In addition to the well-known localization of estrogen receptors within hypothalamic nuclei, which are important for regulation of sexual and reproductive behaviors (not illustrated), estrogen receptors have now been found in other areas of the brain (see Cover and F1). There are at least two forms of the estrogen receptor (alpha and beta), and their distributions within the brain are different.11—13 Receptor mapping studies do not all agree, perhaps because several different techniques (autoradiography, in situ hybridization, immunocytochemistry) and multiple species (mouse, rat, guinea pig, monkey, human) have been used. There are clear species differences, so the following summary is based only on studies of human and nonhuman primates (see Cover and F1). Several studies have found estrogen receptors in the hippocampal formation (hippocampus proper, dentate gyrus, subiculum, and entorhinal cortex), basal forebrain (septal nucleus, diagonal band of Broca, and nucleus basalis of Meynert), and mamillary bodies (Cover and F1, blue areas).11,13—19 These support an influence on declarative (autobiographical, explicit) memory. Presence in the amygdala and dorsal raphe nucleus may underlie some of the effects of estrogen on mood and emotion (Cover and F1, pink area).11,14—19 Estrogen receptors are present in movement-related areas including the substantia nigra and the subthalamic nucleus (Cover and F1, green areas).13,17—19 They may also be present in the cerebellum (not illustrated), but exact localization is still unclear.11,13 Most studies have not found estrogen receptors in the basal ganglia (caudate, putamen, or globus pallidus).11,13—16,18,19 Several studies have reported estrogen receptors in various areas of the cerebral cortex (not illustrated), but this is still controversial.11,13,18 No obvious differences have been reported between females and males in regional distribution of the alpha estrogen receptor.15,16 There may be gender differences in the distribution of the beta form of the receptor.11 One study has reported similar distributions of estrogen receptors in intact and ovariectomized females.15
Estrogen has multiple modes of action within the central nervous system.12,20—24 It binds to a nuclear receptor, acting intracellularly to alter gene expression.

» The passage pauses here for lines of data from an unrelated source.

One subsystem of AGORA2 Lactobacillus salivarius GJ 24, a genome-scale metabolic model of Lactobacillus salivarius GJ 24, version 2.01: 6 reactions and 7 genes.
Reactions are grouped by the subsystem they have in other AGORA2 strains.

- 3-Ethylmalate + CoA + H+ ⇌ Butanoyl-CoA + glyoxylate + H2O in the cytoplasm. 3-Ethylmalate glyoxylate-lyase (CoA-butanoylating), encoded by WP_003708408.1.
- glyoxylate + H+ + NADH → glycolate + NAD+ in the cytoplasm. Glycolate dehydrogenase (NAD) (EC 1.1.1.26), encoded by PTA89_RS05615.
- 2-phosphonatoglycolate(3-) + H2O → glycolate + phosphate in the cytoplasm. Phosphoglycolate Phosphatase (EC 3.1.3.18), encoded by WP_003707860.1 or LSGJ_RS02530.
- 2-Hydroxy-3-oxopropanoate + H+ + NADH → D-glycerate + NAD+ in the cytoplasm. tartronate semialdehyde reductase irreversible, encoded by LSGJ_RS01325 or LSGJ_RS01325.
- ATP + D-glycerate → D-Glycerate 2-phosphate + ADP + H+ in the cytoplasm. Glycerate Kinase (EC 2.7.1.165, 2.7.1.31), encoded by LSGJ_RS01780 or PTA89_RS08445.
- 2-Hydroxy-3-oxopropanoate + H+ + NADPH ⇌ D-glycerate + NADP+ in the cytoplasm. tartronate semialdehyde reductase, NADP (EC 1.1.1.60), encoded by LSGJ_RS01325 or LSGJ_RS01325.

Genes: WP_003708408.1, LSGJ_RS01780, PTA89_RS08445, PTA89_RS05615, WP_003707860.1, LSGJ_RS02530, LSGJ_RS01325

Subsystem: Glyoxylate and dicarboxylate metabolism
Organism: Tripterygium wilfordii
Source: MapMan bin assignment (PLAZA 5.0)

Component MSI1 (3):
TWI14G0713, TWI23G0290, TWI59G0355

Component FIE (1):
TWI39G0013

Component EMF2/VRN2/FIS2 (2):
TWI23G0847 TWI60G0929

Catalytic component CLF/SWN/MEA (3):
TWI09G0496, TWI36G1529, TWI18G0805

MapMan bin: Chromatin organisation > post-translational histone modification > histone lysine methylation > class-I histone methyltransferase activities > PRC2 histone methylation complex > VRN/FIS/EMF core subcomplexes
Identifier: 12.3.3.2.1.1
Parent terms: is a Chromatin organisation > post-translational histone modification > histone lysine methylation > class-I histone methyltransferase activities > PRC2 histone methylation complex
Child terms with annotated genes: Chromatin organisation > post-translational histone modification > histone lysine methylation > class-I histone methyltransferase activities > PRC2 histone methylation complex > VRN/FIS/EMF core subcomplexes > component MSI1 (3); Chromatin organisation > post-translational histone modification > histone lysine methylation > class-I histone methyltransferase activities > PRC2 histone methylation complex > VRN/FIS/EMF core subcomplexes > component FIE (1); Chromatin organisation > post-translational histone modification > histone lysine methylation > class-I histone methyltransferase activities > PRC2 histone methylation complex > VRN/FIS/EMF core subcomplexes > component EMF2/VRN2/FIS2 (2); Chromatin organisation > post-translational histone modification > histone lysine methylation > class-I histone methyltransferase activities > PRC2 histone methylation complex > VRN/FIS/EMF core subcomplexes > catalytic component CLF/SWN/MEA (3)
Organism: Malus domestica
Source: PlantRegMap (part 4 of 4)
Method: promoter scan with the factor's binding motif, no further support

Genes with the motif in their promoter, continued:
MDP0000455611, MDP0000455628, MDP0000455826, MDP0000456271, MDP0000456821, MDP0000457057, MDP0000457070, MDP0000457509, MDP0000457862, MDP0000459378, MDP0000459794, MDP0000460020, MDP0000460309, MDP0000460433, MDP0000460658, MDP0000460684, MDP0000460957, MDP0000461015, MDP0000461119, MDP0000461299, MDP0000461300, MDP0000461431, MDP0000461691, MDP0000461884, MDP0000461893,
MDP0000462091, MDP0000462149, MDP0000462161, MDP0000462686, MDP0000462713, MDP0000462801, MDP0000462809, MDP0000462880, MDP0000462997, MDP0000463117, MDP0000463259, MDP0000463307, MDP0000463489, MDP0000463624, MDP0000463739, MDP0000463780, MDP0000463846, MDP0000463867, MDP0000464598, MDP0000464600, MDP0000464633, MDP0000464636, MDP0000464755, MDP0000464941, MDP0000465513,
MDP0000465914, MDP0000465928, MDP0000466074, MDP0000466331, MDP0000466668, MDP0000467113, MDP0000467241, MDP0000467244, MDP0000467552, MDP0000467778, MDP0000468026, MDP0000468217, MDP0000468278, MDP0000468843, MDP0000469141, MDP0000469520, MDP0000469533, MDP0000469664, MDP0000470064, MDP0000470095, MDP0000470441, MDP0000470590, MDP0000470633, MDP0000470693, MDP0000470887,
MDP0000471520, MDP0000472380, MDP0000472408, MDP0000472943, MDP0000473718, MDP0000474161, MDP0000474481, MDP0000474626, MDP0000474628, MDP0000474647, MDP0000474771, MDP0000475073, MDP0000475472, MDP0000475741, MDP0000475754, MDP0000475939, MDP0000476097, MDP0000476444, MDP0000477371, MDP0000477621, MDP0000477774, MDP0000478081, MDP0000478139, MDP0000478245, MDP0000478258,
MDP0000478464, MDP0000478512, MDP0000478699, MDP0000478736, MDP0000478954, MDP0000479186, MDP0000479856, MDP0000479961, MDP0000480031, MDP0000480299, MDP0000480378, MDP0000481097, MDP0000481314, MDP0000481590, MDP0000481698, MDP0000482420, MDP0000483301, MDP0000483937, MDP0000483979, MDP0000484244, MDP0000484325, MDP0000485007, MDP0000485024, MDP0000485534, MDP0000485866,
MDP0000485895, MDP0000486046, MDP0000486156, MDP0000486223, MDP0000486576, MDP0000486790, MDP0000486957, MDP0000487296, MDP0000487384, MDP0000487537, MDP0000487911, MDP0000488066, MDP0000488071, MDP0000488101, MDP0000488182, MDP0000488713, MDP0000489011, MDP0000489242, MDP0000489357, MDP0000489578, MDP0000490200, MDP0000490616, MDP0000491119, MDP0000491413, MDP0000491872,
MDP0000492244, MDP0000492501, MDP0000492524, MDP0000492744, MDP0000492916, MDP0000493644, MDP0000494411, MDP0000494502, MDP0000494715, MDP0000494995, MDP0000495007, MDP0000495592, MDP0000495673, MDP0000495681, MDP0000495881, MDP0000495887, MDP0000497086, MDP0000497279, MDP0000497581, MDP0000497691, MDP0000497724, MDP0000497906, MDP0000498229, MDP0000498460, MDP0000499091,
MDP0000499187, MDP0000499282, MDP0000499527, MDP0000499658, MDP0000499662, MDP0000499840, MDP0000500080, MDP0000500336, MDP0000500732, MDP0000501204, MDP0000501226, MDP0000501238, MDP0000501425, MDP0000501447, MDP0000501474, MDP0000501526, MDP0000502100, MDP0000503959, MDP0000504125, MDP0000504126, MDP0000504145, MDP0000504344, MDP0000505168, MDP0000505386, MDP0000505483,
MDP0000505541, MDP0000505812, MDP0000506265, MDP0000506346, MDP0000506415, MDP0000506697, MDP0000506823, MDP0000506991, MDP0000507406, MDP0000507639, MDP0000507917, MDP0000507934, MDP0000507969, MDP0000508614, MDP0000508747, MDP0000508809, MDP0000508822, MDP0000509072, MDP0000509087, MDP0000509120, MDP0000509190, MDP0000509428, MDP0000511968, MDP0000512381, MDP0000512400,
MDP0000513437, MDP0000513685, MDP0000513732, MDP0000513876, MDP0000514023, MDP0000514035, MDP0000514418, MDP0000514445, MDP0000515017, MDP0000515080, MDP0000515963, MDP0000516194, MDP0000516578, MDP0000516991, MDP0000517546, MDP0000517914, MDP0000517955, MDP0000518347, MDP0000519168, MDP0000519214, MDP0000519234, MDP0000519630, MDP0000519783, MDP0000519909, MDP0000520421,
MDP0000520466, MDP0000520489, MDP0000520923, MDP0000521048, MDP0000521305, MDP0000521309, MDP0000521416, MDP0000521630, MDP0000522009, MDP0000522643, MDP0000522860, MDP0000523010, MDP0000523664, MDP0000523812, MDP0000523939, MDP0000523959, MDP0000524262, MDP0000524677, MDP0000524742, MDP0000524893, MDP0000525424, MDP0000525626, MDP0000525928, MDP0000525980, MDP0000526678,
MDP0000527034, MDP0000527355, MDP0000527580, MDP0000527615, MDP0000527667, MDP0000527966, MDP0000528435, MDP0000528470, MDP0000528775, MDP0000528870, MDP0000528906, MDP0000528934, MDP0000529313, MDP0000529682, MDP0000529852, MDP0000530198, MDP0000530786, MDP0000530789, MDP0000530864, MDP0000530865, MDP0000531313, MDP0000531454, MDP0000531557, MDP0000532078, MDP0000532338,
MDP0000532342, MDP0000532379, MDP0000532631, MDP0000532986, MDP0000533318, MDP0000533332, MDP0000533548, MDP0000533638, MDP0000534272, MDP0000534564, MDP0000534723, MDP0000534784, MDP0000534892, MDP0000534893, MDP0000534906, MDP0000534942, MDP0000535685, MDP0000535686, MDP0000535983, MDP0000536318, MDP0000536442, MDP0000536815, MDP0000536969, MDP0000537022, MDP0000537164,
MDP0000537289, MDP0000537425, MDP0000537451, MDP0000537488, MDP0000537549, MDP0000537746, MDP0000537984, MDP0000538106, MDP0000538720, MDP0000538912, MDP0000539565, MDP0000539579, MDP0000539596, MDP0000540243, MDP0000541235, MDP0000541640, MDP0000541757, MDP0000541780, MDP0000541805, MDP0000542350, MDP0000542367, MDP0000542539, MDP0000542633, MDP0000542713, MDP0000542887,
MDP0000543312, MDP0000543445, MDP0000543592, MDP0000543627, MDP0000543696, MDP0000543788, MDP0000543964, MDP0000544509, MDP0000544538, MDP0000545042, MDP0000545129, MDP0000545581, MDP0000545663, MDP0000545884, MDP0000546454, MDP0000547052, MDP0000547069, MDP0000547171, MDP0000547256, MDP0000547266, MDP0000548065, MDP0000548297, MDP0000548529, MDP0000548560, MDP0000549101,
MDP0000549178, MDP0000549292, MDP0000549296, MDP0000550069, MDP0000550122, MDP0000551492, MDP0000551496, MDP0000551528, MDP0000551760, MDP0000551876, MDP0000551921, MDP0000552174, MDP0000552725, MDP0000552995, MDP0000553864, MDP0000553908, MDP0000554054, MDP0000554377, MDP0000555175, MDP0000555484, MDP0000555985, MDP0000556306, MDP0000557282, MDP0000557377, MDP0000557431,
MDP0000557785, MDP0000557790, MDP0000557836, MDP0000557876, MDP0000558206, MDP0000558221, MDP0000558661, MDP0000558972, MDP0000559105, MDP0000559226, MDP0000559482, MDP0000560112, MDP0000560161, MDP0000560970, MDP0000561057, MDP0000561496, MDP0000561662, MDP0000561838, MDP0000562257, MDP0000562471, MDP0000563182, MDP0000563240, MDP0000563591, MDP0000563616, MDP0000563640,
MDP0000563698, MDP0000564427, MDP0000564469, MDP0000565027, MDP0000565693, MDP0000566450, MDP0000566593, MDP0000566625, MDP0000566643, MDP0000566711, MDP0000567362, MDP0000567960, MDP0000568222, MDP0000568274, MDP0000568449, MDP0000568623, MDP0000568928, MDP0000569169, MDP0000570226, MDP0000570235, MDP0000570859, MDP0000571121, MDP0000571638, MDP0000571945, MDP0000571954,
Gut microbiome atlas model msp_0394: Synthesis and degradation of ketone bodies
Organism: unclassified Parabacteroides (metagenomic species pangenome msp_0394)
3 reactions.
The model file names no subsystems; reactions are grouped by the subsystem or pathway that their identifiers have in BiGG, VMH, KEGG or MetaCyc.

- HMG-CoA <-> Acetyl-CoA + Acetoacetate in the cytosol. (S)-3-Hydroxy-3-methylglutaryl-CoA acetoacetate-lyase (EC 4.1.3.4), no gene assigned.
- Succinyl-CoA + Acetoacetate <-> Succinate + Acetoacetyl-CoA in the cytosol. Succinyl-CoA:3-oxo-acid CoA-transferase (EC 2.8.3.5), no gene assigned.
- NAD + (R)-3-Hydroxybutanoate <-> NADH + H+ + Acetoacetate in the cytosol. (R)-3-Hydroxybutanoate:NAD+ oxidoreductase (EC 1.1.1.30), no gene assigned.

Estrogen actions via this genomic mechanism, which are necessarily slow, may include inhibition of apoptosis, suppression of inflammatory reactions, and modulation of neurotrophins and growth factors as well as neuronal structure and synapse formation. Estrogen also has rapid actions, occurring far too quickly for genomic mechanisms. These may include its antioxidant effects as well as enhancement of cerebral blood flow and cerebral glucose utilization. These nongenomic effects probably occur via both plasma membrane receptors and non—receptor-mediated pathways. Some actions, such as modulation of neurotransmitters, may occur by both genomic and nongenomic mechanisms.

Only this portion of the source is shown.